Hoje, existem ao menos 160 presos submetidos à Doutrina Parot, a ampla maioria deles ex-membros da ETA, mas também alguns assassinos comuns.
Passo para a paz
Bascos, lideranças nacionalistas de esquerda (Abertzales) e o PNV (Partido Nacionalista Basco), atualmente no poder, comemoram a decisão, vista como um passo adiante no processo de paz basco.
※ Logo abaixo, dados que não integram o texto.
Model Exported from COBRA Toolbox (emilpaulitz/PCM): Alanine, aspartate and glutamate metabolism
Organism: an organism or community that the file does not name
39 reactions and 17 genes.

reaction | equation | compartment | EC | gene rule | PMID
N6-(1,2-dicarboxyethyl)AMP AMP-lyase (fumarate-forming) | adenylo-succinate + 1.83415 prot_G00105 -> Adenosine 5-monophosphate + Fumarate | chloroplast | 4.3.2.2 | ATSah_0_1G41330 | -
2-(Nomega-L-arginino)succinate arginine-lyase (fumarate-forming) (reversible) | L-Arginine + 2 H+, proton + Fumarate + 0.00456731 prot_G01263 -> N-(L-Arginino)succinate | chloroplast | 4.3.2.1 | ATSah_0_5G19160 | -
2-(Nomega-L-arginino)succinate arginine-lyase (fumarate-forming) | N-(L-Arginino)succinate + 0.00456731 prot_G01263 -> L-Arginine + 2 H+, proton + Fumarate | chloroplast | 4.3.2.1 | ATSah_0_5G19160 | -
L-glutamate:NAD+ oxidoreductase (transaminating) | NADH + alpha-Ketoglutarate, 2-Oxoglutarate + Glutamine + H+, proton + 0.801627 prot_G01218 -> 2 Glutamate + NAD+ | chloroplast | 1.4.1.14 | ATSah_0_5G51810 | -
L-glutamate:NAD+ oxidoreductase (deaminating) | H2O, water + Glutamate + NAD+ + 0.414779 prot_Q9LV03 -> NADH + alpha-Ketoglutarate, 2-Oxoglutarate + H+, proton + Ammonia | chloroplast | 1.4.1.14, 1.4.1.2, 1.4.1.3 | At5g53460 | -
L-glutamate:NADP+ oxidoreductase (transaminating) | NADPH + alpha-Ketoglutarate, 2-Oxoglutarate + Glutamine + H+, proton + 1.33923 prot_G01218 -> NADP+ + 2 Glutamate | chloroplast | 1.4.1.13 | ATSah_0_5G51810 | -
L-glutamate:NADP+ oxidoreductase (deaminating) | H2O, water + NADP+ + Glutamate + 0.447002 prot_standard -> NADPH + alpha-Ketoglutarate, 2-Oxoglutarate + H+, proton + Ammonia | chloroplast | 1.4.1.13, 1.4.1.3, 1.4.1.4 | - | -
L-glutamate:NAD+ oxidoreductase (deaminating) (reversible) | NADH + alpha-Ketoglutarate, 2-Oxoglutarate + H+, proton + Ammonia + 0.168154 prot_Q9LV03 -> H2O, water + Glutamate + NAD+ | chloroplast | 1.4.1.14, 1.4.1.2, 1.4.1.3 | At5g53460 | -
carbon-dioxide:ammonia ligase (ADP-forming,carbamate-phosphorylating) | H2O, water + 2 Adenosine 5-triphosphate + CO2, carbon dioxide + Ammonia + 6.30003 prot_Q42601 -> 2 Adenosine 5-diphosphate + Orthophosphate + 3 H+, proton + Carbamoyl phosphate | chloroplast | 6.3.4.16 | At1g29900 | -
L-glutamate:NADP+ oxidoreductase (deaminating) (reversible) | NADPH + alpha-Ketoglutarate, 2-Oxoglutarate + H+, proton + Ammonia + 0.447002 prot_standard -> H2O, water + NADP+ + Glutamate | chloroplast | 1.4.1.13, 1.4.1.3, 1.4.1.4 | - | -
L-glutamine amidohydrolase | H2O, water + Glutamine + 2.95316 prot_G00654 -> Glutamate + Ammonia | chloroplast | 1.4.7.1, 2.6.1.85, 6.3.4.2, 6.3.5.5 | ATSah_0_2G29400 | -
L-glutamate 1-carboxy-lyase (4-aminobutanoate-forming) | Glutamate + H+, proton + 0.447002 prot_standard -> 4-Aminobutanoate + CO2, carbon dioxide | chloroplast | 4.1.1.15 | - | -
4-aminobutanoate:2-oxoglutarate aminotransferase | alpha-Ketoglutarate, 2-Oxoglutarate + H+, proton + 4-Aminobutanoate + 0.447002 prot_standard -> Glutamate + Succinate semialdehyde | chloroplast | 2.6.1.19 | - | -
L-Aspartate:2-oxoglutarate aminotransferase (reversible) | Glutamate + Oxaloacetate + 0.0205236 prot_G00440 -> alpha-Ketoglutarate, 2-Oxoglutarate + Aspartate | chloroplast | 2.6.1.1 | ATSah_0_2G23330 | -
L-Aspartate:2-oxoglutarate aminotransferase | alpha-Ketoglutarate, 2-Oxoglutarate + Aspartate + 0.0205236 prot_G00440 -> Glutamate + Oxaloacetate | chloroplast | 2.6.1.1 | ATSah_0_2G23330 | -
L-Aspartate:2-oxoglutarate aminotransferase (reversible) | Glutamate + Oxaloacetate + 0.020618 prot_G00974 -> alpha-Ketoglutarate, 2-Oxoglutarate + Aspartate | chloroplast | 2.6.1.1 | ATSah_0_4G40260 | -
L-Aspartate:2-oxoglutarate aminotransferase | alpha-Ketoglutarate, 2-Oxoglutarate + Aspartate + 0.020618 prot_G00974 -> Glutamate + Oxaloacetate | chloroplast | 2.6.1.1 | ATSah_0_4G40260 | -
5-phosphoribosylamine:diphosphate phospho-alpha-D-ribosyltransferase (glutamate-amidating) | Diphosphate, Pyrophosphate + Glutamate + 5-phospho-beta-D-ribosylaminium + 0.00689183 prot_G00493 -> H2O, water + Glutamine + 5-Phosphoribosyl 1-pyrophosphate | chloroplast | 2.4.2.14 | ATSah_0_2G18120 | -
L-glutamine amidohydrolase | H2O, water + Glutamine + 5.08203 prot_G00650 -> Glutamate + Ammonia | chloroplast | 1.4.7.1, 2.6.1.85, 6.3.4.2, 6.3.5.5 | ATSah_0_2G41360 | -
5-phosphoribosylamine:diphosphate phospho-alpha-D-ribosyltransferase (glutamate-amidating) | Diphosphate, Pyrophosphate + Glutamate + 5-phospho-beta-D-ribosylaminium + 0.00678045 prot_G01044 -> H2O, water + Glutamine + 5-Phosphoribosyl 1-pyrophosphate | chloroplast | 2.4.2.14 | ATSah_0_4G43070 | -
L-glutamine amidohydrolase | H2O, water + Glutamine + 5.05549 prot_G01406 -> Glutamate + Ammonia | chloroplast | 1.4.7.1, 2.6.1.85, 6.3.4.2, 6.3.5.5 | ATSah_0_5G13010 | -
5-phosphoribosylamine:diphosphate phospho-alpha-D-ribosyltransferase (glutamate-amidating) | Diphosphate, Pyrophosphate + Glutamate + 5-phospho-beta-D-ribosylaminium + 0.00645459 prot_G01019 -> H2O, water + Glutamine + 5-Phosphoribosyl 1-pyrophosphate | chloroplast | 2.4.2.14 | ATSah_0_4G46980 | -
L-glutamine amidohydrolase | H2O, water + Glutamine + 6.92764 prot_G01218 -> Glutamate + Ammonia | chloroplast | 1.4.7.1, 2.6.1.85, 6.3.4.2, 6.3.5.5 | ATSah_0_5G51810 | -
4-aminobutanoate:2-oxoglutarate aminotransferase (reversible) | Glutamate + Succinate semialdehyde + 0.447002 prot_standard -> alpha-Ketoglutarate, 2-Oxoglutarate + H+, proton + 4-Aminobutanoate | chloroplast | 2.6.1.19 | - | -
2-oxoglutaramate amidohydrolase | H2O, water + 2-Oxoglutaramate + 0.0577463 prot_Q8RUF8 -> alpha-Ketoglutarate, 2-Oxoglutarate + H+, proton + Ammonia | chloroplast | 3.5.1.111, 3.5.1.3 | At5g12040 | -
2-oxosuccinamate amidohydrolase | H2O, water + 2-Oxosuccinamate + 9.74155 prot_Q8RUF8 -> Oxaloacetate + H+, proton + Ammonia | chloroplast | 3.5.1.3 | At5g12040 | -
Asp aminotransferase | Oxaloacetate + L-Alanine + 0.0917267 prot_G00440 -> Pyruvate + Aspartate | chloroplast | 2.6.1.12 | ATSah_0_2G23330 | -
Asp aminotransferase (reversible) | Pyruvate + Aspartate + 0.16866 prot_G00440 -> Oxaloacetate + L-Alanine | chloroplast | 2.6.1.12 | ATSah_0_2G23330 | -
Asp aminotransferase | Oxaloacetate + L-Alanine + 0.0122484 prot_G00974 -> Pyruvate + Aspartate | chloroplast | 2.6.1.12 | ATSah_0_4G40260 | -
Asp aminotransferase (reversible) | Pyruvate + Aspartate + 0.0281452 prot_G00974 -> Oxaloacetate + L-Alanine | chloroplast | 2.6.1.12 | ATSah_0_4G40260 | -
L-Aspartic acid:oxygen oxidoreductase (deaminating) | H2O, water + O2, oxygen + Aspartate + 1.56363 prot_G01522 -> Hydrogen peroxide + Oxaloacetate + Ammonia | chloroplast | 1.4.3.16 | ATSah_0_5G22570 | -
L-aspartate:L-glutamine amido-ligase (AMP-forming) | H2O, water + Adenosine 5-triphosphate + Aspartate + Glutamine + 0.447002 prot_standard -> Adenosine 5-monophosphate + Diphosphate, Pyrophosphate + Glutamate + H+, proton + L-Asparagine | chloroplast | 6.3.5.4 | - | -
L-asparagine amidohydrolase | H2O, water + L-Asparagine + 0.447002 prot_standard -> Aspartate + Ammonia | chloroplast | 3.5.1.1, 3.5.1.38, 3.5.5.4 | - | -
L-Citrulline:L-aspartate ligase (AMP-forming) | Adenosine 5-triphosphate + Aspartate + L-Citrulline + 0.723137 prot_G00961 -> Adenosine 5-monophosphate + Diphosphate, Pyrophosphate + N-(L-Arginino)succinate | chloroplast | 6.3.4.5 | ATSah_0_4G33050 | -
succinate-semialdehyde:NAD+ oxidoreductase | H2O, water + Succinate semialdehyde + NAD+ + 0.447002 prot_standard -> NADH + Succinate + H+, proton | chloroplast | 1.2.1.16, 1.2.1.24 | - | -
5-phosphoribosylamine:diphosphate phospho-alpha-D-ribosyltransferase (glutamate-amidating) (reversible) | H2O, water + Glutamine + 5-Phosphoribosyl 1-pyrophosphate + 0.00689183 prot_G00493 -> Diphosphate, Pyrophosphate + Glutamate + 5-phospho-beta-D-ribosylaminium | chloroplast | 2.4.2.14 | ATSah_0_2G18120 | -
5-phosphoribosylamine:diphosphate phospho-alpha-D-ribosyltransferase (glutamate-amidating) (reversible) | H2O, water + Glutamine + 5-Phosphoribosyl 1-pyrophosphate + 0.00678045 prot_G01044 -> Diphosphate, Pyrophosphate + Glutamate + 5-phospho-beta-D-ribosylaminium | chloroplast | 2.4.2.14 | ATSah_0_4G43070 | -
5-phosphoribosylamine:diphosphate phospho-alpha-D-ribosyltransferase (glutamate-amidating) (reversible) | H2O, water + Glutamine + 5-Phosphoribosyl 1-pyrophosphate + 0.00645459 prot_G01019 -> Diphosphate, Pyrophosphate + Glutamate + 5-phospho-beta-D-ribosylaminium | chloroplast | 2.4.2.14 | ATSah_0_4G46980 | -
N6-(1,2-dicarboxyethyl)AMP AMP-lyase (fumarate-forming) | adenylo-succinate + 1.85419 prot_G01190 -> Adenosine 5-monophosphate + Fumarate | chloroplast | 4.3.2.2 | ATSah_0_4G26580 | -

Genes: ATSah_0_5G51810, At1g29900, At5g53460, ATSah_0_2G29400, ATSah_0_2G41360, ATSah_0_5G13010, At5g12040, ATSah_0_2G23330, ATSah_0_4G40260, ATSah_0_5G22570, ATSah_0_2G18120, ATSah_0_4G43070, ATSah_0_4G46980, ATSah_0_1G41330, ATSah_0_4G26580, ATSah_0_5G19160, ATSah_0_4G33050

Diversos partidos e organizações bascas lutam há anos pelo fim da Doutrina Parot, pela libertação dos presos políticos doentes ou que já cumpriram suas penas e pelo fim da política de “fragmentação” e “distanciamento” dos presos ligados a ETA, que, por vezes, são enviados a prisões a centenas de quilômetros de sua região natal como forma de punir coletivamente suas famílias.
Além disso, exigem que o governo espanhol, hoje controlado pelo PP (Partido Popular) da centro-direita, abra negociações com a ETA. Há exatos 2 anos (completados no dia 20 de outubro), o grupo declarou cessar fogo unilateral e a intenção de negociar seu fim junto à Espanha com a exigência de respeito de seus presos e ao direito de autodeterminação.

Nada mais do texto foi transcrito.